Si tu doses pas, c’est indigeste
Bref, on a forcément envie de céder à l’écriture sarcastique, croquer des archétypes de la société qui nous agacent un peu. Le problème, c’est qu’il faut doooooser. Je sais pas si vous avez vu Problemos, par exemple, mais c’était un enfer ce film. Tout y était pourtant : des personnages caricaturaux contrebalancés par des personnages plus neutres. Enfin, un personnage neutre en la personne de Jeanne qui découvre un univers sans le juger. Ou sans chercher à forniquer avec une gamine de 18 ans un peu idiote. La caricature aurait pu être juste féroce, elle est de fait méchante et plutôt de mauvaise foi. On sent que les scénaristes, dont Blanche Gardin, avaient quelques comptes à régler avec les zadistes et autres écolo-bobos. Le souci est souvent d’ériger en norme le cas très spécifique de parents écolo-bobos qui ont décidé de pas genrer leur gosse et oups, ça finit par devenir compliqué. En gros, Problemos est une caricature de certaines capsules de Brut ou Konbini. Sans la subtilité d’écriture d’un Broute, par exemple. Parce qu’il n’y a rien qui désamorce. Les zadistes écolo-machin sont juste des cons crédules. Les gamines de 18 ans ne rêvent que de gloire et de devenir influenceuses ou star de la téléréalité. Le même archétype qu’on retrouvait d’ailleurs dans Big bug avec le personnage de Jennifer qui était totalement raté. Et je suis persuadée que le manque de subtilité dans l’écriture de Big bug est pour part importante de l’échec critque du film. Même si moi, j’avais bien aimé. Plus parce que j’étais très attachée au côté anticipation qu’à la justesse d’écriture des personnages.

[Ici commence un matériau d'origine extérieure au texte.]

17. Copper export via ATPase, EC 3.6.3.4
   ATP [cytosol] + Cu2+ [cytosol] + H2O [cytosol] => ADP [cytosol] + H+ [cytosol] + Phosphate [cytosol] + Cu2+ [extracellular space]
   Genes: WP_047768540.1

18. Cys Gly transport in via symport
   Cys-Gly [extracellular space] + H+ [extracellular space] => Cys-Gly [cytosol] + H+ [cytosol]

19. Diacetyl transport out via proton antiport
   H+ [extracellular space] + Diacetyl [cytosol] => H+ [cytosol] + Diacetyl [extracellular space]

20. D-alanine transport via proton symport
   D-Alanine [extracellular space] + H+ [extracellular space] <=> D-Alanine [cytosol] + H+ [cytosol]
   Genes: WP_047767076.1 or WP_047769590.1

21. Dextrin transport in via proton symport
   H+ [extracellular space] + Dextrin [extracellular space] => H+ [cytosol] + Dextrin [cytosol]

22. D-serine transport via proton symport
   H+ [extracellular space] + D-Serine [extracellular space] <=> H+ [cytosol] + D-Serine [cytosol]
   Genes: WP_047767076.1 or WP_047769590.1

23. Iron (II) transport via ABC system
   ATP [cytosol] + H2O [cytosol] + Fe2+ [extracellular space] => ADP [cytosol] + Fe2+ [cytosol] + H+ [cytosol] + Phosphate [cytosol]
   Genes: WP_047767891.1 or WP_047768972.1

24. Iron (III) transport via ABC system, EC 3.6.3.30
   ATP [cytosol] + H2O [cytosol] + Fe3+ [extracellular space] => ADP [cytosol] + Fe3+ [cytosol] + H+ [cytosol] + Phosphate [cytosol]
   Genes: (WP_047769316.1 and WP_047769921.1 and WP_082126083.1) or (WP_047769892.1 and WP_047769921.1 and WP_082126083.1)

25. Folate transport via proton simport
   H+ [extracellular space] + Folate [extracellular space] <=> H+ [cytosol] + Folate [cytosol]

26. D gluconate transport via proton symport
   H+ [extracellular space] + D Gluconate [extracellular space] => H+ [cytosol] + D Gluconate [cytosol]
   Genes: WP_047769633.1

27. D-gluconate transport via proton symport, reversible
   D-Gluconate [extracellular space] + H+ [extracellular space] <=> D-Gluconate [cytosol] + H+ [cytosol]
   Genes: WP_047769633.1

28. L-glutamine transport via ABC system, EC 3.6.3.21
   ATP [cytosol] + H2O [cytosol] + L-Glutamine [extracellular space] => ADP [cytosol] + L-Glutamine [cytosol] + H+ [cytosol] + Phosphate [cytosol]
   Genes: (WP_047767007.1 and WP_047767008.1 and WP_047767009.1 and WP_047768721.1) or (WP_047767328.1 and WP_047767330.1 and WP_047767332.1 and WP_047767333.1)

29. L-glutamate transport via ABC system, EC 3.6.3.21
   ATP [cytosol] + H2O [cytosol] + L-Glutamate [extracellular space] => ADP [cytosol] + L-Glutamate [cytosol] + H+ [cytosol] + Phosphate [cytosol]
   Genes: WP_047767840.1 and WP_047768721.1

30. L glutamate transport via proton symport  reversible
   L-Glutamate [extracellular space] + H+ [extracellular space] <=> L-Glutamate [cytosol] + H+ [cytosol]
   Genes: WP_047767712.1

31. Glucan transport via ATP transporter
   ATP [cytosol] + H2O [cytosol] + Beta-1,3/1,4-glucan (Barley, n=6, Glc beta1->3,4 Glc) [extracellular space] => ADP [cytosol] + H+ [cytosol] + Phosphate [cytosol] + Beta-1,3/1,4-glucan (Barley, n=6, Glc beta1->3,4 Glc) [cytosol]

32. Glucan transport via ATP transporter
   ATP [cytosol] + H2O [cytosol] + Beta-1,3/1,4-glucan (Barley, n=4, Glc beta1->3,4 Glc) [extracellular space] => ADP [cytosol] + H+ [cytosol] + Phosphate [cytosol] + Beta-1,3/1,4-glucan (Barley, n=4, Glc beta1->3,4 Glc) [cytosol]

33. Na+/glutamate symport
   L-Glutamate [extracellular space] + Sodium [extracellular space] => L-Glutamate [cytosol] + Sodium [cytosol]
   Genes: WP_047767712.1 or WP_056962120.1

34. Glycerol 3 phosphate transport in via proton symport
   Glycerol 3-phosphate [extracellular space] + H+ [extracellular space] => Glycerol 3-phosphate [cytosol] + H+ [cytosol]
   Genes: WP_047769220.1

35. Glycine betaine transport via ABC system
   ATP [cytosol] + H2O [cytosol] + Glycine betaine [extracellular space] => ADP [cytosol] + Glycine betaine [cytosol] + H+ [cytosol] + Phosphate [cytosol]
   Genes: WP_047769911.1 and WP_056962135.1
AGORA2 Staphylococcus aureus KLT6: Drug metabolism
Organism: Staphylococcus aureus KLT6
7 reactions and 4 genes.

- 5-Aminosalicylic Acid (Mesalamine) [extracellular space] + Acetyl-CoA [cytosol] => N-Acetyl-5-Aminosalicylic Acid [extracellular space] + CoA [cytosol]. 5-aminosalicylic acid acetylation, encoded by 1283278.3.2460_49.peg.
- O2 [extracellular space] + R788 (Fostamatinib) [extracellular space] => CO2 [extracellular space] + H+ [cytosol] + phosphate [cytosol] + R406 [extracellular space]. Glycerone Phosphate Phosphohydrolase (Fostamatinib), encoded by 1283278.3.2386.peg.
- Chloramphenicol + H+ + NADPH <=> H2O + NADP+ + Nitrosochloramphenicol in the cytosol. Chloramphenicol Microbiota nitroreduction, encoded by 1283278.3.2278.peg.
- Clonazepam + 3 H+ + 3 NADPH <=> 7-Aminoclonazepam + 2 H2O + 3 NADP+ in the cytosol. Clonazepam Microbiota nitroreduction, encoded by 1283278.3.2278.peg.
- Gemcitabine + H2O + H+ => 2,2-Difluorodeoxyuridine + Ammonium in the cytosol. Cytidine Deaminase (Gemcitabine), encoded by 1283278.3.1432.peg.
- Acetyl-CoA [cytosol] + Isoniazid [extracellular space] <=> N-Acetylisoniazid [extracellular space] + CoA [cytosol]. 5-aminosalicylic acid acetylation, encoded by 1283278.3.2460_49.peg.
- 3 H+ + 3 NADPH + Nitrazepam, Benzalin, Neozepam <=> 7-Amino Nitrozepam + 2 H2O + 3 NADP+ in the cytosol. Nitrazepam Microbiota nitroreduction, encoded by 1283278.3.2278.peg.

Régler ses comptes, ok, mais mollo…
Bref, l’écriture sarcastique est un plaisir car elle nous permet de régler nos comptes avec certains archétypes “de la vraie vie”, qu’on a du mal à voir en peinture. Ok. Cependant si tu veux pousser cette écriture à autre chose qu’un journal intime qui restera entre toi et toi, faut un peu doser. L’écriture d’une fiction, c’est comme une recette. Si tu mets trop de sel, ça va vite devenir immangeable.